Column: 12864_2024_10573_MOESM2_ESM.xlsx-b_Gene_IDs-PAL_Midnightblue
Genes (194): ABAT ABCC3 ADAP1 ADCYAP1 AGBL2 AHNAK ALCAM ANKRD66 ANXA2 APCDD1 ARHGAP24 ARPC1B CAPSL CAV1 CAVIN2 CCDC146 CCDC148 CCDC166 CCDC17 CCDC170 CCDC187 CD24 CDCA8 CDHR3 CDHR4 CFAP161 CFAP20DC CFAP221 CFAP46 CFAP47 CFAP54 CFAP65 CFH CLEC19A CLIC3 CNTNAP4 COL4A3 COL4A4 COL4A6 COPB2 CPA6 CPAMD8 CPLX3 CPNE7 CRB2 CRYBB2 CRYBG1 CYP11A1 DAB2 DCST1 DMRTA2 DNAAF6 DNAH1 DNAH9 DNAI1 DNAI4 DRC11 DRC9 DUSP5 EEF1E1 EFCC1 EFHC1 EFHD1 ENC1 ENO4 ENPP1 ESR2 F2R FAF2 FAM3D FBXL7 FGL2 FHAD1 FHL1 FILIP1 FLNB FLT3 FNDC3B FOXJ1 FREM2 FRMPD2 FZD6 GAS2L2 GCK GCNT1 GDF6 GET4 GFRA3 GJB3 GMNC GNAT2 GPRC5B GUCY2F HHIP HSPA2 HSPB8 HTR1E HTR5A ICA1 IGSF6 IMPG1 ITGA4 JAG1 KCNG4 KCNJ16 KCNK5 KCNQ5 KCNS3 KIF24 KIF9 KLF3 KLF4 LRATD2 LRRC23 LRRC43 LTK LURAP1L MAP3K19 MLPH MRPL32 MRPL44 MYO3B MYO7A MYT1 N4BP2L1 NANOS3 NEK5 NPBWR2 NR1H3 NRP2 ODF2L P3H2 PAPPA2 PDE5A PDE6H PGF PHACTR4 PIDD1 PLAGL1 PLBD1 PLEK2 PLEKHM2 POPDC3 PRXL2C PTBP1 PTEN RFLNB RGS22 RIBC2 RPS6KA2 RSPH3 RSPH4A RXFP3 S100Z SFT2D2 SH3D19 SLC26A4 SLC35D2 SLC46A1 SLC46A2 SLIT2 SMIM35 SNCG SOCS7 SPAG17 SPEF1 SPEF2 ST14 STC1 STOX1 TENM2 TFAP2C TGFBI TLL2 TMEM114 TMEM255B TNFAIP3 TRIM37 TRPC4 TSKU TUBB1 UBXN11 UROS USP33 UVRAG VCL WDR93 WIPF3 WNT2 WNT7A WT1 YAP1 ZDHHC1 ZRANB1

Column: 12864_2024_10573_MOESM2_ESM.xlsx-b_Gene_IDs-PAL_Cyan
Genes (238): ABHD12 ABRACL ADCY1 ADGRL3 ADIPOQ ADNP ALDH3A2 ANKRD11 ANKRD12 ARID4A ARID4B ATP2A2 ATRX ATXN2 B3GNT7 BAZ2B BBX BCLAF1 BIRC2 BOD1L1 BPHL BRAF BRD3 BRSK2 CACNG2 CADM3 CCAR1 CCDC85A CELF1 CELF4 CHD1 CLNK CLOCK CMIP CMTM4 CNOT4 COL8A1 COMMD9 CPEB3 CREB3 CRTC1 CSE1L CSTB CTNND2 CTSB CWF19L2 DDX52 DHX40 DOCK1 DPYSL2 DYNLL2 EEA1 EIF5B ELOVL2 ELOVL5 EP300 ERLIN2 FADS1 FADS2 FAM20B FAM20C FBRSL1 FBXO11 FBXO33 FBXW11 FLOT2 FOXG1 FOXO1 GAN GAS7 GEMIN2 GINS4 GNAO1 GNPAT GOLGA4 GPX1 GSK3B GUCY1A2 HDAC4 HDHD2 HNRNPA2B1 HNRNPD HNRNPK HNRNPU HSPA8 HYCC2 IGF2BP3 IL31RA INSIG2 INTS4 JPH3 KANK3 KAT6B KCNC2 KCNMA1 KDELR3 KDM7A KMT2E LAMP2 LMNB1 LRRC4 LSM14B M6PR MAGI2 MAP1A MAP1B MAP2K3 MAP2K6 MARCKS MATR3 MBNL2 MED13 MED26 MEIS2 MERTK MIDEAS MPHOSPH8 MTCL2 MYO1C NACC2 NDP NECTIN1 NLGN4X NOVA1 NPEPPS NPPA NR2F2 NRG1 NRXN1 NUCKS1 NUCLEOLIN NUFIP2 PACSIN1 PCDH7 PDHA1 PFKFB3 PHF20 PLCL1 PNPLA2 POLQ POU2F1 PPARGC1B PPFIA1 PPIG PPP3CA PPP3CB PPP3CC PRPF40A PSAP PUM1 PUM2 PURA PURB RABGAP1 RABL6 RBBP4 RBBP5 RBM39 RERE RFNG RIMS3 RNPEPL1 ROBO2 RTN4 RXRA SCCPDH SCD SEMA6A SEPTIN7 SERINC3 SETBP1 SF3A1 SGMS2 SH3PXD2A SKI SKOR2 SLC44A3 SLC44A5 SLC6A11 SLC71A1 SLTM SMC3 SMIM5 SMNDC1 SNN SRFBP1 ST6GAL1 STK11 STK25 SUPT5H SURF4 SYNCRIP SYT1 TAF3 TAOK3 TBL1XR1 TCP11L1 TET3 THRAP3 TMEM26 TMEM87A TNPO1 TNRC6B TNRC6C TOP1 TRIM71 TSHZ2 TSPAN14 TSPAN3 TSPAN5 TUBB TULP4 UBAC2 UBAP1 UBAP2L UBE2K UGCG UPF1 UPF2 UPF3A UPF3B USP42 VCP XKR4 XKR6 YY1 ZBTB39 ZBTB7A ZC3H13 ZC3H6 ZDHHC6 ZHX2 ZNF281 ZNF326 ZNF362 ZNF410 ZNF512 ZNF703

Column: 12864_2024_10573_MOESM2_ESM.xlsx-b_Gene_IDs-PAL_Darkgrey
Genes (102): ABCC8 AMPD3 ANO3 ASCL1 ASCL3 BBOX1 CARS2 CBX1 CCDC122 CCDC34 CCND1 CD44 CD81 CDKN1C CEP68 COPB1 CRYBB3 CTSD DEAF1 DENND5A DNAJC24 DUSP8 EHF ERI2 FBXO40 FGF19 FGF3 FSHB GAL GALNT18 GATD1 GPX2 HIPK3 HPS5 INCENP KIF18A KMT5B LGR4 LMO2 LRIT2 LRRC55 LRRC56 LSP1 LTO1 LUZP2 M1AP MDM4 MSL2 MUC2 NAT10 NLRP3 NOC2L NRIP3 NUCB2 NUP160 PEX26 PHLDA2 PIK3R5 PKP3 PLEKHG3 POLD4 POLR2L PRG2 PRMT3 PTH PTX4 RAD51 RAD9A RAG1 RHCG RHOD RIC8A RMDN3 RNH1 SAAL1 SCT SDHAF2 SERGEF SLC25A22 SLC51B SLC5A12 SLC67A1 SLCO2A1 SLN SMAGP SMIM38 SOX6 SPON1 SSH3 SVIP SWAP70 SYT12 TH TK2 TOLLIP TRIM66 TRPM6 TSPAN32 TUBA8 TXNDC11 ZDHHC13 ZP1

Column: 12864_2024_10573_MOESM2_ESM.xlsx-b_Gene_IDs-PAL_Boneydew1
Genes (26): ACADS ANHX CCDC42 CDC45 COQ5 DDT DERL3 FBXW8 GATC GNAZ HNF1A IL17REL NARS1 PRKAB1 PXN RAB36 RASD2 RITA1 RNFT2 SLC5A1 SNRNP25 SUMF1 TMEM204 TRMT2A UPB1 VANGL2

Column: 12864_2024_10573_MOESM2_ESM.xlsx-b_Gene_IDs-PAL_Grey60
Genes (348): ABCD3 ACP2 ACSL3 ADAM10 AGPAT3 AGPAT5 AGPS AGT AHCYL2 ALG12 ALKBH2 AMD1 AMER1 AMOTL2 ANKH ANKIB1 ANKS1B ANKZF1 ANO10 ANP32E AP1M1 AQP4 AQP9 ARF1 ARHGAP17 ARID3C ARMC1 ARV1 ATG13 ATG5 ATN1 ATXN10 AURKA B3GALT1 BATF BEND3 BEND4 BEST3 BET1 BLZF1 BRD9 CA5A CALM1 CAPN8 CAPZA2 CCDC117 CCDC28A CCNB2 CCZ1 CD82 CDC123 CDC42EP1 CDC5L CDK7 CERT1 CIMAP3 CLASP2 CLPTM1L CNOT12 CNTN1 COL18A1 COL4A5 COL9A2 CPE CPLANE2 CROCC CTXND1 CUL2 CUX2 DCPH1 DDX27 DEGS1 DGAT2 DLX1 DNAJB14 DNAJB6 DNAJC3 DNM1L DOK1 DUSP22 DYNLT5 EAF2 ECSCR EEIG1 EIF4E EIF4EBP3 ELAC1 ELOVL4 ENG ENPP4 ERN2 EWSR1 EXOC5 FAM169A FAM199X FAM222B FANCM FBF1 FBXO3 FBXO5 FBXO9 FGFR3 FGFRL1 FNBP4 FSCN2 GDPD1 GGNBP2 GJA10 GLIS2 GLRB GMFB GOLT1B GOPC GPAM GPM6A GPM6B GPR155 GRAMD4 GULP1 HABP2 HACE1 HDAC11 HDGFL3 HERPUD2 HIBCH HIC1 HIF1AN HIP1R HP1BP3 HSBP1 HSPA9 IDH3A IGHMBP2 INPP5A IPO11 IRX2 ITM2C ITPRID2 KBTBD8 KIF7 KLHL40 KLHL5 KLHL7 LEO1 LETM1 LHX3 LIF LIN52 LIN7C LMBRD1 LMBRD2 LMNA LMOD1 LNPK LPAR3 LRRC8A LRRTM3 LTV1 MAD2L1BP MAFB MANBAL MARCHF5 MARVELD1 MAVS MBD4 MCF2L MCTS1 MESD MFSD11 MICU3 MIGA1 MINDY3 MIS18BP1 MKNK2 MOSMO MTDH N4BP1 NATD1 NCAPH2 NEK6 NETO2 NFIC NFYA NIPA1 NKAIN2 NOMO3 NT5E NT5M NUP107 OBI1 P2RX4 P4HA3 PABPC1 PAICS PAK1IP1 PDK1 PELO PEX13 PGGHG PHF2 PHYHD1 PIEZO1 PIGG PLA2G15 PLPP4 PMS2 PNPLA8 POLR2B PPP1CB PPP1R2 PREX1 PRKAR2B PRKCI PRKCZ PRPF39 PSEN1 PTPN5 PYGO1 RAB21 RAB2A RAB33B RAB35 RAB4A RAB5A RAB5B RAB8B RAB9A RAD23B RADIL RALA RANBP1 RARG RBM6 RCBTB2 RCN2 REEP5 RGMB RHBDF2 RNF138 RNF141 RNF7 RNGTT RP2 RPGRIP1L RRAS2 RRN3 SAP130 SAR1B SASH1 SCAMP1 SDC4 SDF4 SEC31A SEC61A1 SEC63 SECISBP2 SEL1L3 SENP5 SF3A3 SHC1 SHROOM3 SHROOM4 SLC12A8 SLC1A2 SLC1A3 SLC23A2 SLC2A4RG SLC2A6 SLC30A4 SLC30A5 SLC31A1 SLC38A10 SLC39A6 SLC9A6 SMARCE1 SNX14 SNX6 SOX1 SOX8 SPAG9 SPOPL SPTLC1 SQSTM1 SSR1 STRADA STRADB STX12 STX7 SUB1 SUGP1 SYNGR2 TAMALIN TAPT1 TBC1D12 TENT4A THBS3 TLCD4 TLN1 TM9SF3 TMED7 TMEM163 TMEM175 TMEM242 TMEM255A TMEM33 TMEM41B TMTC2 TMX3 TNKS2 TNNT2 TOMM20 TOR1AIP2 TPM2 TRAPPC11 TRAPPC2 TRIM29 TRNT1 TSPAN13 TTLL6 UBAP2 UBE2A UBE2H UBE2V1 UBXN2B UBXN6 UCHL3 UCKL1 UCP3 UNC45A URB2 USH1G VAC14 VHL VPS26C WASHC3 WDR4 XPOT YIPF4 ZBED4 ZBTB33 ZFAND3 ZFAND4 ZFP36L2 ZNF384 ZNF622 ZNF830 ZRANB2 ZW10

■ ■ ■ ■

About this exercise:
Scan the listing above, and wherever a line holds the word "Column", copy it.

Task output:
Column: 12864_2024_10573_MOESM2_ESM.xlsx-b_Gene_IDs-PAL_Midnightblue
Column: 12864_2024_10573_MOESM2_ESM.xlsx-b_Gene_IDs-PAL_Cyan
Column: 12864_2024_10573_MOESM2_ESM.xlsx-b_Gene_IDs-PAL_Darkgrey
Column: 12864_2024_10573_MOESM2_ESM.xlsx-b_Gene_IDs-PAL_Boneydew1
Column: 12864_2024_10573_MOESM2_ESM.xlsx-b_Gene_IDs-PAL_Grey60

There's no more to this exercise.